The traditional notation $$\frac{dy}{dx}=2x$$ expresses that, if the point was at some position $(x,y)$ and we started moving it, its $y$ coordinate would be changing at a rate of $2x$ times the rate at which the $x$ coordinate changed. This sentence expresses a much clearer idea than the equation: we are saying two rates are related to each other. This could be better written mathematically as $$dy=2x\,dx$$ where the equality is of rates rather than of some strange $\frac{dy}{dx}$ thing. Indeed, by a rather different formalism from how $\frac{dy}{dx}$ is defined, it is possible to make this latter equation rigorously valid.

Note that you don't need to think about tracing the parabola in any particular direction - this is true whether the point is moving forwards or backwards and regardless of how fast the point is moving. The notation is also entirely egalitarian: neither $x$ nor $y$ are given special treatment. When we say "the derivative of $y$ with respect to $x$" what we mean is to transform the previous equation to tell us that $dy$ is some factor times $dx$ - or to imagine how fast $dy$ would increase if we started increasing $dx$ at a rate of $1$.

This is a bit quaint for a parabola, but to give a meatier example, consider what happens if the point were instead constrained to a circle $x^2+y^2=1$. We know that the rate of change of $x^2+y^2$ must be $0$ because this value is constant on the circle. In equations, this says that $d(x^2+y^2)=0$. However, the rate of change of that expression is clearly $2x\,dx+2y\,dy$ by the usual rules for differentiation; so one finds out the non-trivial relationship between these rates of change: $$x\,dx+y\,dy = 0$$ which says that, no matter how we move the point along this circle, the rate of change of $x$ times the current $x$ coordinate plus the rate of change of $y$ times the current $y$ coordinate is $0$. We could, of course, rearrange this to $dy=\frac{-x}y\,dx$ if we desired which now says that $dy$ is a constant multiple of $dx$ - and is often expressed as $\frac{dy}{dx}=\frac{-x}y$ and said to be the derivative of $y$ with respect to $x$.
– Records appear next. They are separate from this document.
firefly bioluminescence in an organism or community that the file does not name
Subsystem of filtered-Reactions.tbl (DriesClose/Validation-PaRMMoSaHN), a genome-scale metabolic model of an organism or community that the file does not name. It holds 15 reactions and 4 genes.

reaction | equation | compartment | EC | gene rule | PMID
rxn00020_c0: cellobiose glucohydrolase | H2O + CELB → 2 beta-D-Glucose | cytosol | 3.2.1.21 | BCPNCO_02160 or BCPNCO_05725 or BCPNCO_15145 or BCPNCO_19160 | -
rxn00222_c0: cellobiose glucohydrolase | H2O + CELB → 2 D-Glucose | cytosol | 3.2.1.21 | BCPNCO_02160 or BCPNCO_05725 or BCPNCO_15145 or BCPNCO_19160 | -
rxn09978_c0: beta-glucosidase (methyl-alpha-D-glucoside) | H2O + alpha-Methyl-D-glucoside ⇌ D-Glucose + Methanol | cytosol | 3.2.1.21 | BCPNCO_02160 or BCPNCO_05725 or BCPNCO_15145 or BCPNCO_19160 | -
rxn09979_c0: beta-glucosidase | H2O + beta-Methylglucoside ⇌ D-Glucose + Methanol | cytosol | 3.2.1.21 | BCPNCO_02160 or BCPNCO_05725 or BCPNCO_15145 or BCPNCO_19160 | -
rxn03402_c0: beta-D-Glucosyl-2-coumarinate glucohydrolase | H2O + beta-D-Glucosyl-2-coumarinate → D-Glucose + 2-Coumarinate | cytosol | 3.2.1.21 | BCPNCO_02160 or BCPNCO_05725 or BCPNCO_15145 or BCPNCO_19160 | -
rxn06403_c0: D-Glucoside glucohydrolase | H2O + D-Glucoside → D-Glucose + ROH | cytosol | 3.2.1.21 | BCPNCO_02160 or BCPNCO_05725 or BCPNCO_15145 or BCPNCO_19160 | -
rxn06823_c0: Cyanoglycoside glucohydrolase | H2O + Cyanoglycoside → D-Glucose + Cyanohydrin | cytosol | 3.2.1.21 | BCPNCO_02160 or BCPNCO_05725 or BCPNCO_15145 or BCPNCO_19160 | -
rxn15007_c0: cellobiose glucohydrolase | H2O + beta-Cellobiose → 2 beta-D-Glucose | cytosol | 3.2.1.21 | BCPNCO_02160 or BCPNCO_05725 or BCPNCO_15145 or BCPNCO_19160 | -
rxn15033_c0: cellobiose glucohydrolase | H2O + alpha-Cellobiose → 2 ALPHA-D-GLUCOSE | cytosol | 3.2.1.21 | BCPNCO_02160 or BCPNCO_05725 or BCPNCO_15145 or BCPNCO_19160 | -
rxn15501_c0: Cyanoglycoside glucohydrolase | H2O + Cyanoglycoside → beta-D-Glucose + Cyanohydrin | cytosol | 3.2.1.21 | BCPNCO_02160 or BCPNCO_05725 or BCPNCO_15145 or BCPNCO_19160 | -
rxn15502_c0: Cyanoglycoside glucohydrolase | H2O + Cyanoglycoside → Cyanohydrin + ALPHA-D-GLUCOSE | cytosol | 3.2.1.21 | BCPNCO_02160 or BCPNCO_05725 or BCPNCO_15145 or BCPNCO_19160 | -
rxn15505_c0: beta-D-Glucosyl-2-coumarinate glucohydrolase | H2O + beta-D-Glucosyl-2-coumarinate → beta-D-Glucose + 2-Coumarinate | cytosol | 3.2.1.21 | BCPNCO_02160 or BCPNCO_05725 or BCPNCO_15145 or BCPNCO_19160 | -
rxn15506_c0: beta-D-Glucosyl-2-coumarinate glucohydrolase | H2O + beta-D-Glucosyl-2-coumarinate → 2-Coumarinate + ALPHA-D-GLUCOSE | cytosol | 3.2.1.21 | BCPNCO_02160 or BCPNCO_05725 or BCPNCO_15145 or BCPNCO_19160 | -
rxn15575_c0: 1,4-beta-D-Glucan glucohydrolase | H2O + Cellulose → beta-D-Glucose | cytosol | 3.2.1.21 | BCPNCO_02160 or BCPNCO_05725 or BCPNCO_15145 or BCPNCO_19160 | -
rxn90112_c0: Extracellular cellulose degradation | 499 H2O + Cellulose-e0 → 500 D-Glucose | extracellular space | 3.2.1.21 | BCPNCO_02160 or BCPNCO_05725 or BCPNCO_15145 or BCPNCO_19160 | -
5848. photosystem II, EC 1.10.3.9
   2 H2O, water [chloroplast] + 4 H+, proton [chloroplast] + 4 Photon [chloroplast] + 2 Plastoquinone-9 [chloroplast] + 0.00847227 prot_G00024 [chloroplast] + 0.00585607 prot_G00137 [chloroplast] + 0.00852701 prot_G00232 [chloroplast] + 0.0043989 prot_G00284 [chloroplast] + 0.00411388 prot_G00503 [chloroplast] + 0.00354605 prot_G00579 [chloroplast] + 0.00334461 prot_G00816 [chloroplast] + 0.00721216 prot_G01079 [chloroplast] + 0.0106338 prot_G01365 [chloroplast] + 0.0170967 prot_G01601 [chloroplast] + 0.0033811 prot_G01664 [chloroplast] + 0.0266649 prot_G01698 [chloroplast] + 0.0118793 prot_G01726 [chloroplast] + 0.0144323 prot_P56761 [chloroplast] + 0.00342562 prot_P56779 [chloroplast] + 0.00150243 prot_P56781 [chloroplast] + 0.0025454 prot_P56782 [chloroplast] + 0.00239724 prot_P56790 [chloroplast] + 0.00163125 prot_P60129 [chloroplast] + 0.00139477 prot_P61839 [chloroplast] + 0.00161446 prot_P62095 [chloroplast] + 0.00152104 prot_P62100 [chloroplast] + 0.00138054 prot_P62109 [chloroplast] + 0.00172321 prot_P62113 [chloroplast] -> O2, oxygen [chloroplast] + 4 H+, proton [thylakoidLumen] + 2 Plastoquinol-9 [chloroplast]
   Genes: ATTanz_1_CG10040 and ATTanz_1_CG10540 and ATTanz_1_CG11030 and ATTanz_1_CG11260 and ATTanz_1_1G15490 and ATTanz_1_1G42390 and ATTanz_1_1G59910 and ATTanz_1_1G70640 and ATTanz_1_2G14190 and ATTanz_1_2G29960 and ATTanz_1_3G30260 and ATTanz_1_4G28350 and ATTanz_1_5G66040 and AtCg00070 and AtCg00080 and AtCg00220 and AtCg00270 and AtCg00300 and AtCg00550 and AtCg00560 and AtCg00570 and AtCg00580 and AtCg00690 and AtCg00700
   KEGG R09503; MetaNetX MNXR112923

5849. photosystem II, EC 1.10.3.9
   2 H2O, water [chloroplast] + 4 H+, proton [chloroplast] + 4 Photon [chloroplast] + 2 Plastoquinone-9 [chloroplast] + 0.00847227 prot_G00024 [chloroplast] + 0.00585607 prot_G00137 [chloroplast] + 0.00852701 prot_G00232 [chloroplast] + 0.0043989 prot_G00284 [chloroplast] + 0.00411388 prot_G00503 [chloroplast] + 0.00354605 prot_G00579 [chloroplast] + 0.00334461 prot_G00816 [chloroplast] + 0.00721216 prot_G01079 [chloroplast] + 0.0106338 prot_G01365 [chloroplast] + 0.0033811 prot_G01568 [chloroplast] + 0.0266649 prot_G01698 [chloroplast] + 0.0118793 prot_G01726 [chloroplast] + 0.0167511 prot_G01767 [chloroplast] + 0.0144323 prot_P56761 [chloroplast] + 0.00342562 prot_P56779 [chloroplast] + 0.00150243 prot_P56781 [chloroplast] + 0.0025454 prot_P56782 [chloroplast] + 0.00239724 prot_P56790 [chloroplast] + 0.00163125 prot_P60129 [chloroplast] + 0.00139477 prot_P61839 [chloroplast] + 0.00161446 prot_P62095 [chloroplast] + 0.00152104 prot_P62100 [chloroplast] + 0.00138054 prot_P62109 [chloroplast] + 0.00172321 prot_P62113 [chloroplast] -> O2, oxygen [chloroplast] + 4 H+, proton [thylakoidLumen] + 2 Plastoquinol-9 [chloroplast]
   Genes: ATTanz_1_CG10040 and ATTanz_1_CG10540 and ATTanz_1_CG10940 and ATTanz_1_CG11350 and ATTanz_1_1G15490 and ATTanz_1_1G42390 and ATTanz_1_1G59910 and ATTanz_1_1G70640 and ATTanz_1_2G14190 and ATTanz_1_2G29960 and ATTanz_1_3G30260 and ATTanz_1_4G28350 and ATTanz_1_5G66040 and AtCg00070 and AtCg00080 and AtCg00220 and AtCg00270 and AtCg00300 and AtCg00550 and AtCg00560 and AtCg00570 and AtCg00580 and AtCg00690 and AtCg00700
   KEGG R09503; MetaNetX MNXR112923

5850. photosystem II, EC 1.10.3.9
   2 H2O, water [chloroplast] + 4 H+, proton [chloroplast] + 4 Photon [chloroplast] + 2 Plastoquinone-9 [chloroplast] + 0.00847227 prot_G00024 [chloroplast] + 0.00585607 prot_G00137 [chloroplast] + 0.00852701 prot_G00232 [chloroplast] + 0.0043989 prot_G00284 [chloroplast] + 0.00411388 prot_G00503 [chloroplast] + 0.00354605 prot_G00579 [chloroplast] + 0.00334461 prot_G00816 [chloroplast] + 0.00721216 prot_G01079 [chloroplast] + 0.0106338 prot_G01365 [chloroplast] + 0.0170967 prot_G01639 [chloroplast] + 0.0033811 prot_G01684 [chloroplast] + 0.0118793 prot_G01761 [chloroplast] + 0.014829 prot_G01779 [chloroplast] + 0.0144323 prot_P56761 [chloroplast] + 0.00342562 prot_P56779 [chloroplast] + 0.00150243 prot_P56781 [chloroplast] + 0.0025454 prot_P56782 [chloroplast] + 0.00239724 prot_P56790 [chloroplast] + 0.00163125 prot_P60129 [chloroplast] + 0.00139477 prot_P61839 [chloroplast] + 0.00161446 prot_P62095 [chloroplast] + 0.00152104 prot_P62100 [chloroplast] + 0.00138054 prot_P62109 [chloroplast] + 0.00172321 prot_P62113 [chloroplast] -> O2, oxygen [chloroplast] + 4 H+, proton [thylakoidLumen] + 2 Plastoquinol-9 [chloroplast]
   Genes: ATTanz_1_CG10430 and ATTanz_1_CG10930 and ATTanz_1_CG11570 and ATTanz_1_CG12230 and ATTanz_1_1G15490 and ATTanz_1_1G42390 and ATTanz_1_1G59910 and ATTanz_1_1G70640 and ATTanz_1_2G14190 and ATTanz_1_2G29960 and ATTanz_1_3G30260 and ATTanz_1_4G28350 and ATTanz_1_5G66040 and AtCg00070 and AtCg00080 and AtCg00220 and AtCg00270 and AtCg00300 and AtCg00550 and AtCg00560 and AtCg00570 and AtCg00580 and AtCg00690 and AtCg00700
   KEGG R09503; MetaNetX MNXR112923

5851. photosystem II, EC 1.10.3.9
   2 H2O, water [chloroplast] + 4 H+, proton [chloroplast] + 4 Photon [chloroplast] + 2 Plastoquinone-9 [chloroplast] + 0.00847227 prot_G00024 [chloroplast] + 0.00585607 prot_G00137 [chloroplast] + 0.00852701 prot_G00232 [chloroplast] + 0.0043989 prot_G00284 [chloroplast] + 0.00411388 prot_G00503 [chloroplast] + 0.00354605 prot_G00579 [chloroplast] + 0.00334461 prot_G00816 [chloroplast] + 0.00721216 prot_G01079 [chloroplast] + 0.0106338 prot_G01365 [chloroplast] + 0.0170967 prot_G01639 [chloroplast] + 0.0266649 prot_G01698 [chloroplast] + 0.0118793 prot_G01726 [chloroplast] + 0.0033811 prot_G01765 [chloroplast] + 0.0144323 prot_P56761 [chloroplast] + 0.00342562 prot_P56779 [chloroplast] + 0.00150243 prot_P56781 [chloroplast] + 0.0025454 prot_P56782 [chloroplast] + 0.00239724 prot_P56790 [chloroplast] + 0.00163125 prot_P60129 [chloroplast] + 0.00139477 prot_P61839 [chloroplast] + 0.00161446 prot_P62095 [chloroplast] + 0.00152104 prot_P62100 [chloroplast] + 0.00138054 prot_P62109 [chloroplast] + 0.00172321 prot_P62113 [chloroplast] -> O2, oxygen [chloroplast] + 4 H+, proton [thylakoidLumen] + 2 Plastoquinol-9 [chloroplast]
   Genes: ATTanz_1_CG10040 and ATTanz_1_CG10540 and ATTanz_1_CG10930 and ATTanz_1_CG11360 and ATTanz_1_1G15490 and ATTanz_1_1G42390 and ATTanz_1_1G59910 and ATTanz_1_1G70640 and ATTanz_1_2G14190 and ATTanz_1_2G29960 and ATTanz_1_3G30260 and ATTanz_1_4G28350 and ATTanz_1_5G66040 and AtCg00070 and AtCg00080 and AtCg00220 and AtCg00270 and AtCg00300 and AtCg00550 and AtCg00560 and AtCg00570 and AtCg00580 and AtCg00690 and AtCg00700
   KEGG R09503; MetaNetX MNXR112923
1261057.4 (emmamglass/bacterialvaginosis_interactions): Drug metabolism - other enzymes
Organism: Gardnerella vaginalis JCP7275
6 reactions and 5 genes.
The model file names no subsystems; reactions are grouped by the subsystem or pathway that their identifiers have in BiGG, VMH, KEGG or MetaCyc.

- 6-Methylmercaptopurine + PRPP <=> 6-Methylthioinosine-5'-monophosphate + PPi + H+ in the cytosol. 6-Methylthiopurine 5'-Monophosphate Ribonucleotide:Diphosphate Phospho-D-Ribosyltransferase (EC 2.4.2.8), encoded by gvg:HMPREF0421_20441.
- Mercaptopurine + PRPP <=> 6-Thioinosine 5'-monophosphate + PPi + H+ in the cytosol. 6-Thioinosine 5'-Monophosphate:Diphosphate Phospho-D-Ribosyltransferase (EC 2.4.2.8), encoded by gvg:HMPREF0421_20441.
- 6-Thioinosine 5'-monophosphate + H2O + NAD <=> 6-Thioxanthine 5'-monophosphate + NADH + H+ in the cytosol. 6-thioinosine 5'-monophosphate:NAD+ oxidoreductase (EC 1.1.1.205), encoded by gvg:HMPREF0421_20943 or gvh:HMPREF9231_0768.
- H2O + ATP + L-Glutamine + 6-Thioxanthine 5'-monophosphate <=> 6-Thioguanosine monophosphate + PPi + AMP + L-Glutamate + 3 H+ in the cytosol. 6-Thioxanthine 5'-Monophosphate:L-Glutamine Amido-Ligase (Amp-Forming) (EC 6.3.5.2), encoded by gvh:HMPREF9231_0973.
- Thioguanine + PRPP <=> 6-Thioguanosine monophosphate + PPi + H+ in the cytosol. 6-Thioguanosine Monophosphate:Diphosphate Phospho-D-Ribosyltransferase (EC 2.4.2.8), encoded by gvg:HMPREF0421_20441.
- Ribose 1-phosphate + 5-FU => 5-Fluorouridine + Phosphate in the cytosol. 5-fluorouridine:phosphate alpha-D-ribosyltransferase (EC 2.4.2.3), encoded by psyt:DSAG12_03462.
# Cardiolipin Biosynthesis CL(8:0/19:0/19:0/20:0) (SMP0709640)

Organism: Rattus norvegicus
Category: Metabolite Pathway / Metabolic
Propagated by homology from SMP0245223

## Description
Cardiolipin (CL) is an important component of the inner mitochondrial membrane where it constitutes about 20% of the total lipid composition. It is essential for the optimal function of numerous enzymes that are involved in mitochondrial energy metabolism (Wikipedia). Cardiolipin biosynthesis occurs mainly in the mitochondria, but there also exists an alternative synthesis route for CDP-diacylglycerol that takes place in the endoplasmic reticulum. This second route may supplement this pathway. All membrane-localized enzymes are coloured dark green in the image. First, dihydroxyacetone phosphate (or glycerone phosphate) from glycolysis is used by the cytosolic enzyme glycerol-3-phosphate dehydrogenase [NAD(+)] to synthesize sn-glycerol 3-phosphate. Second, the mitochondrial outer membrane enzyme glycerol-3-phosphate acyltransferase esterifies an acyl-group to the sn-1 position of sn-glycerol 3-phosphate to form 1-acyl-sn-glycerol 3-phosphate (lysophosphatidic acid or LPA). Third, the enzyme 1-acyl-sn-glycerol-3-phosphate acyltransferase converts LPA into phosphatidic acid (PA or 1,2-diacyl-sn-glycerol 3-phosphate) by esterifying an acyl-group to the sn-2 position of the glycerol backbone. PA is then transferred to the inner mitochondrial membrane to continue cardiolipin synthesis. Fourth, magnesium-dependent phosphatidate cytidylyltransferase catalyzes the conversion of PA into CDP-diacylglycerol. Fifth, CDP-diacylglycerol--glycerol-3-phosphate 3-phosphatidyltransferase synthesizes phosphatidylglycerophosphate (PGP). Sixth, phosphatidylglycerophosphatase and protein-tyrosine phosphatase dephosphorylates PGP to form phosphatidylglycerol (PG). Last, cardiolipin synthase catalyzes the synthesis of cardiolipin by transferring a phosphatidyl group from a second CDP-diacylglycerol to PG. It requires a divalent metal cation cofactor.

## References
PMID 15057822, PMID 22673903, PMID 15489334, PMID 15632090
384. Fatty Acid Beta Oxidation (C11->C9), Mitochondrial
   CoA + FAD + H2O + NAD+ + undecanoyl-CoA → acetyl-CoA + FADH2 + H+ + NADH + nonanoyl-CoA  (mitochondria)
   Genes: ACADM and ECHS1 and HADH and ACAA2
   Evidence: PMID 18391478

385. Fatty Acid Beta Oxidation (C9->C7), Mitochondrial
   CoA + FAD + H2O + NAD+ + nonanoyl-CoA → acetyl-CoA + FADH2 + H+ + heptanoyl-CoA + NADH  (mitochondria)
   Genes: ACADM and ECHS1 and HADH and ACAA2
   Evidence: PMID 18391478

386. Fatty Acid Beta Oxidation (C7->C5), Mitochondrial
   CoA + FAD + H2O + heptanoyl-CoA + NAD+ → acetyl-CoA + FADH2 + H+ + NADH + pentanoyl-CoA  (mitochondria)
   Genes: ACADM and ECHS1 and HADH and ACAA2
   Evidence: PMID 18391478

387. Fatty Acid Beta Oxidation (C5->C3), Mitochondrial
   CoA + FAD + H2O + NAD+ + pentanoyl-CoA → acetyl-CoA + FADH2 + H+ + NADH + propanoyl-CoA  (mitochondria)
   Genes: ACADS and ECHS1 and HADH and ACAA2
   Evidence: PMID 10200137

388. Fatty Acid Beta Oxidation (C22:5->C22:6), Mitochondrial
   (4Z,7Z,10Z,13Z,16Z)-docosapentaenoyl-CoA + FAD → FADH2 + 2,4,7,10,13,16-Docosahexenoyl Coenzyme A  (mitochondria)
   Genes: ACADVL
   Evidence: PMID 17374501

389. Fatty Acid Beta Oxidation (C22:6->C22:5), Mitochondrial
   H+ + NADPH + 2,4,7,10,13,16-Docosahexenoyl Coenzyme A → NADP+ + 3,7,10,13,16-Docosapentenoyl Coenzyme A  (mitochondria)
   Genes: DECR1
   Evidence: PMID 7818482

390. Isomerization (C22:5), Mitochondrial
   3,7,10,13,16-Docosapentenoyl Coenzyme A → 2,7,10,13,16-Docosapentenoyl Coenzyme A  (mitochondria)
   Genes: ECI1
   Evidence: PMID 15351645
   MetaNetX HMR_3422

391. Fatty Acid Beta Oxidation (C22:5->C20:4), Mitochondrial
   CoA + H2O + NAD+ + 2,7,10,13,16-Docosapentenoyl Coenzyme A → acetyl-CoA + H+ + NADH + 5,8,11,14-Eicosatetraenoyl Coenzyme A  (mitochondria)
   Genes: HADHA and HADHB
   Evidence: PMID 20195903, 20490924, 17143551

392. Fatty Acid Beta Oxidation (C20:4->C18:4), Mitochondrial
   CoA + FAD + H2O + NAD+ + 5,8,11,14-Eicosatetraenoyl Coenzyme A → acetyl-CoA + FADH2 + H+ + NADH + 3,6,9,12-Octadecatetraenoyl Coenzyme A  (mitochondria)
   Genes: ACADVL and HADHA and HADHB
   Evidence: PMID 20195903, 20490924, 17143551

393. Isomerization of (C18:4), Mitochondrial
   3,6,9,12-Octadecatetraenoyl Coenzyme A → 2,6,9,12-Octadecatetraenoyl Coenzyme A  (mitochondria)
   Genes: ECI1
   Evidence: PMID 15351645

394. Fatty Acid Beta Oxidation (C18:4->C16:3), Mitochondrial
   CoA + H2O + NAD+ + 2,6,9,12-Octadecatetraenoyl Coenzyme A → (4Z,7Z,10Z)-hexadecatrienoyl-CoA + acetyl-CoA + H+ + NADH  (mitochondria)
   Genes: HADHA and HADHB
   Evidence: PMID 20195903, 20490924, 17143551

395. Fatty Acid Beta Oxidation (C22:6->C22:7), Mitochondrial
   (4Z,7Z,10Z,13Z,16Z,19Z)-docosahexaenoyl-CoA + FAD → FADH2 + 2,4,7,10,13,16,19-Docosaheptenoyl Coenzyme A  (mitochondria)
   Genes: ACADVL
   Evidence: PMID 17374501

396. Fatty Acid Beta Oxidation (C22:7->C22:6), Mitochondrial
   H+ + NADPH + 2,4,7,10,13,16,19-Docosaheptenoyl Coenzyme A → NADP+ + 3,7,10,13,16,19-Docosahexenoyl Coenzyme A  (mitochondria)
   Genes: DECR1
   Evidence: PMID 7818482

397. Isomerization (C22:6), Mitochondrial
   3,7,10,13,16,19-Docosahexenoyl Coenzyme A → 2,7,10,13,16,19-Docosahexenoyl Coenzyme A  (mitochondria)
   Genes: ECI1
   Evidence: PMID 15351645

We could also consider what happens if we just a point that is moving in the plane. We can still consider the quantities $dx$ and $dy$ to represent changes in the points position, but we would find out that they are not related to each other - we can move the point as fast as we like in one direction without affecting its movement in the other. So, despite the variables $dx$ and $dy$ making sense, we really can't write $\frac{dy}{dx}$ because there isn't a way to write $dy$ as a multiple of $dx$. However, we could have more variables - for instance, if $z=x^2+y^2$, we could note that $dz=2x\,dx+2y\,dy$ as an example of a relation. Note that this case (where there is more than one dimension of freedom) doesn't lend itself particularly well to differentiating with respect to variables, since nothing is a simple multiple of anything else, but that this doesn't stop us from considering rates of change.

While there are a lot of subtleties that show up in this notation, it suffices to think about $dx$ and $dy$ as instantaneous velocities, where an equation such as $dy=f'(x)\,dx$ states that, if the current $x$ coordinate is known, the velocity in the $y$ coordinate is some multiple of the velocity in the $x$ coordinate. This is also why the derivative tells one how to approximate the function by a linear one in a small range: if we treat $dx$ and $dy$ as changes of the function over small intervals, we lose the exact equality, but find out that the change in $y$ is close to $f'(x)$ times the change in $x$ so long as the change in $x$ is small enough; this is what the usual definition of a derivative captures.

Thinking about it this way gives some hints about how to think about the term in the integral. If we wanted to think about a simple integral such as $$\int_{0}^12x\,dx$$ we now have a term $x\,dx$ that should be thought of as a rate of change, specifying that something changes in proportion to $x$. The something here is the value of the integral. What we may think of is that we start the variable $x$ at $0$ and slowly increase it to $1$. At the start, we consider the integral to be $0=\int_0^02x\,dx$, but then update the integral based off of the relation that the rate of change of the integral ought to be $2x\,dx$ as we increase $x$.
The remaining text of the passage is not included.